Я прошла мимо него, не сбиваясь с шага. Наши плечи едва соприкоснулись.
И в этот момент холодный и пронзительный ветер донёс до меня знакомый запах. Забытый запах, который, тем не менее, всегда жил где-то в глубине моего сердца.
Запах снега, сухой крови и какой-то невыразимой тоски.
Я замерла, словно что-то внутри меня оборвалось. И обернулась.
Он стоял, словно изваянный из самой зимы — прямой, хрупкий и одинокий. Ветер трепал его одежды, оставляя на плечах следы снега. На лице его не было ни удивления, ни смятения. Он просто смотрел на меня — спокойно, ровно, бесстрастно.
Но эти глаза…
Глаза, похожие на холодные звёзды, в которых отражались небо и бездна. И вдруг всё, что было раньше, нахлынуло на меня.
Ночь в заброшенном храме. Боль, разливающаяся по венам. Кровь, струящаяся из семи отверстий. Моё последнее, едва слышное сквозь стужу прошение: «В следующей жизни… я отплачу вам».
И теперь — вот он, передо мной.
Живой. Настоящий…
Я не чувствовала своего тела — только лёгкую дрожь внутри.
— Это вы, — прошептала я.
Слова едва сорвались с губ, почти беззвучно, словно не я произнесла их, а сама тень.
Я не знала зачем, но рука сама потянулась вперёд — словно душа, не спрашивая тела, узнала его.
— Вы… — начала я, но не успела договорить.
Юноша слегка нахмурился и отвёл взгляд, уклоняясь от моего прикосновения. В его глазах читались недоумение и скрытая настороженность.
Я замерла на месте. Постепенно во мне начало нарастать ледяное осознание. Мне казалось, что я пробудилась в чужом и безмолвном сне.
— Простите, — произнесла я едва слышно и, не дожидаясь ответа, заставила себя продолжить путь.
Снег всё так же падал с неба — бесконечно, безмолвно.

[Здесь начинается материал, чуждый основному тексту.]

cardenolide glucosides biosynthesis

Organisms with evidence: Digitalis purpurea, Digitalis lanata, Digitalis
Source: PlantCyc 17.0

Identifier: PWY-6036
Pathway class: Glycosylation; Sterol Biosynthesis
Linked pathways: digitoxigenin -> digitoxigenin biosynthesis
Expected taxonomic range: Digitalis

Summary:
The leaves of Digitalis lanata (Scrophulariaceae), which are the most important source of cardiac glycosides, contain about 80 different cardenolide-type glycosides built from 5 different genins and 10 different sugars. The sugars are connected to position 3fl of the genin forming an unbranched side chain of up to 5 links, including unusual deoxysugars like D-digitoxose, D-digitalose. Cardiac glycosides are plant steroids composed of either a C23 (cardenolides) or a C24 (bufadienolides) genin and an oligosaccharide chain of variable length

Steps:
1. UDP-α-D-digitoxose + digitoxigenin => evatromonoside + UDP + H+ (EC 2.4.1; RXN-20976)
   no enzyme is linked to this step in the database
2. UDP-α-D-digitoxose + evatromonoside => digitoxigenin didigitoxoside + UDP + H+ (EC 2.4.1; RXN-20978)
   no enzyme is linked to this step in the database
3. UDP-α-D-digitoxose + digitoxigenin didigitoxoside => digitoxin + UDP + H+ (EC 2.4.1; RXN-20967)
   no enzyme is linked to this step in the database
4. UDP-α-D-glucose + digitoxin => purpurea glycoside A + UDP + H+ (EC 2.4.1; RXN-20968)
   no enzyme is linked to this step in the database
5. acetyl-CoA + purpurea glycoside A => lanatoside A + coenzyme A (EC 2.3.1; RXN-20980)
   no enzyme is linked to this step in the database
6. lanatoside A + a reduced [NADPH-hemoprotein reductase] + dioxygen => lanatoside C + an oxidized [NADPH-hemoprotein reductase] + H2O (EC 1.14.14; RXN-20972)
   no enzyme is linked to this step in the database
7. purpurea glycoside A + a reduced [NADPH-hemoprotein reductase] + dioxygen => deacetyl-lanatoside C + an oxidized [NADPH-hemoprotein reductase] + H2O (EC 1.14.14; RXN-20969)
   no enzyme is linked to this step in the database
   follows step 4
8. acetyl-CoA + deacetyl-lanatoside C => lanatoside C + coenzyme A (EC 2.3.1; RXN-20981)
   no enzyme is linked to this step in the database
9. acetyl-CoA + digitoxin => α-acetyldigitoxin + coenzyme A (EC 2.3.1; RXN-20970)
   no enzyme is linked to this step in the database
   follows step 3
10. digitoxin + a reduced [NADPH-hemoprotein reductase] + dioxygen => digoxin + an oxidized [NADPH-hemoprotein reductase] + H2O (EC 1.14.14; RXN-20961)
   no enzyme is linked to this step in the database
   follows step 3
11. UDP-α-D-glucose + evatromonoside => glucoevatromonoside + UDP + H+ (EC 2.4.1; RXN-20977)
   no enzyme is linked to this step in the database
   follows step 1
12. UDP-α-D-quinovose + digitoxigenin => H+ + (digitoxigenin-3β-yl)-β-D-quinovoside + UDP (EC 2.4.1; RXN-9824)
   enzyme: UDP-quinovose:digitoxigenin 3-O-quinovosyltransferase [Digitalis lanata], gene not recorded. Note: Incubation of digitoxigenin with UDP-fucose resulted in the formation of both digiproside and (digitoxigenin-3β-yl)-β-D-quinovoside in equal amounts, in Digitalis lanata leaves.
13. UDP-α-D-glucose + (digitoxigenin-3β-yl)-β-D-quinovoside => glucodigitoxigenin 3-O-β-D-quinovoside + UDP + H+ (EC 2.4.1; RXN-20959)
   no enzyme is linked to this step in the database
14. UDP-α-D-fucopyranose + digitoxigenin => H+ + digiproside + UDP (EC 2.4.1; RXN-9822)
   enzyme: UDP-fucose:digitoxigenin 3-O-fucosyltransferase [Digitalis lanata], gene not recorded. Note: An enzyme was detected in the leaves of Digitalis lanata, and was shown to catalyze the transfer of sugar moiety of D-fucose to a cardenolide aglycone.
15. UDP-α-D-glucose + digiproside => H+ + glucodigifucoside + UDP (EC 2.4.1; RXN-9823)
   enzyme: UDP-glucose:digiproside 4'-O-glucosyltransferase [Digitalis lanata], gene not recorded. Note: An enzyme was detected in the leaves of Digitalis lanata and the enzyme preparation was shown to catalyze the formation of glucodigifucoside, a major cardenolide in Digitalis lanata leaves during all stages of the development and it is regarded as the end product of the fucose pathway of cardenolide glucosides biosynthesis.
16. UDP-α-D-glucose + digitoxigenin => H+ + (digitoxigenin-3β-yl)-β-D-glucoside + UDP (EC 2.4.1.173; RXN-9821)
   enzyme: UDP-glucose:sterol 3-O-glucosyltransferase [Digitalis purpurea], gene not recorded. Note: An enzyme was detected in the microsomal fractions of leaves of Digitalis purpurea. The enzyme catalyzes the transfer of the sugar moiety of UDP-α-D-glucose to a steroid substrate.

— Госпожа, — догнала меня служанка и с сомнением спросила: — вы… узнали Пятого принца? Вы ведь словно… знали его раньше?
Я не сразу ответила.
Мы с Гу Цзюань…
За две жизни мы встречались всего дважды.
Один раз — только что.
Второй раз — в тот самый, последний.
Когда я умирала.
В тот день, в разрушенном храме, я истекала кровью — медленно, из каждой поры моего лица, из каждой вены.
Он появился словно из ниоткуда. Он, чьё имя мне было неведомо.
Он нежно прижал меня к себе, будто я была хрупким сном, который он хранил долгие годы.
Я слышала его дыхание — тяжёлое, прерывистое, как будто он изо всех сил сдерживал рыдания.
Я ощущала его запах — холодный, как сосна под инеем.
Умирая, я прошептала: «Прошу… похороните меня… В следующей жизни… Я отблагодарю вас…»
Он не ответил. Он просто заплакал. Одна слеза упала мне на лоб и осталась там — яркая, красная, как капля крови.
Эта слеза стала моей родинкой, моей печатью, моим клеймом на новой судьбе.
В ту ночь хриплым голосом он произнёс: «Я пришёл… слишком поздно».
Тогда я думала, что он — мой старый друг, человек, которым я когда-то дорожила.
Но теперь я понимаю, что в той жизни я не знала его. И он не знал меня.
Сун Жоци и Гу Цзюань — не были связаны ни дружбой, ни любовью, ни судьбой. …
В зале для молитв царила атмосфера умиротворения и тепла. В бронзовой жаровне потрескивали угли, наполняя воздух ароматом ладана. Тишина, плотная, как масло, окутывала помещение.
Вдовствующая императрица стояла на коленях перед статуей Гуаньинь. Её лицо было безмятежным, дыхание — размеренным. Казалось, она превратилась в камень, застывший в молитве.
Я также стояла на коленях рядом с ней, в тени её мантии. Я читала сутру, стараясь, чтобы мой голос звучал ясно и чётко:
— «Постоянно пребывай в мудрости Будды, обладая великим всеведением, зная все врата Закона, будь прям и неподкупен, мыслью твёрд… Такой бодхисаттва наполняет весь мир…»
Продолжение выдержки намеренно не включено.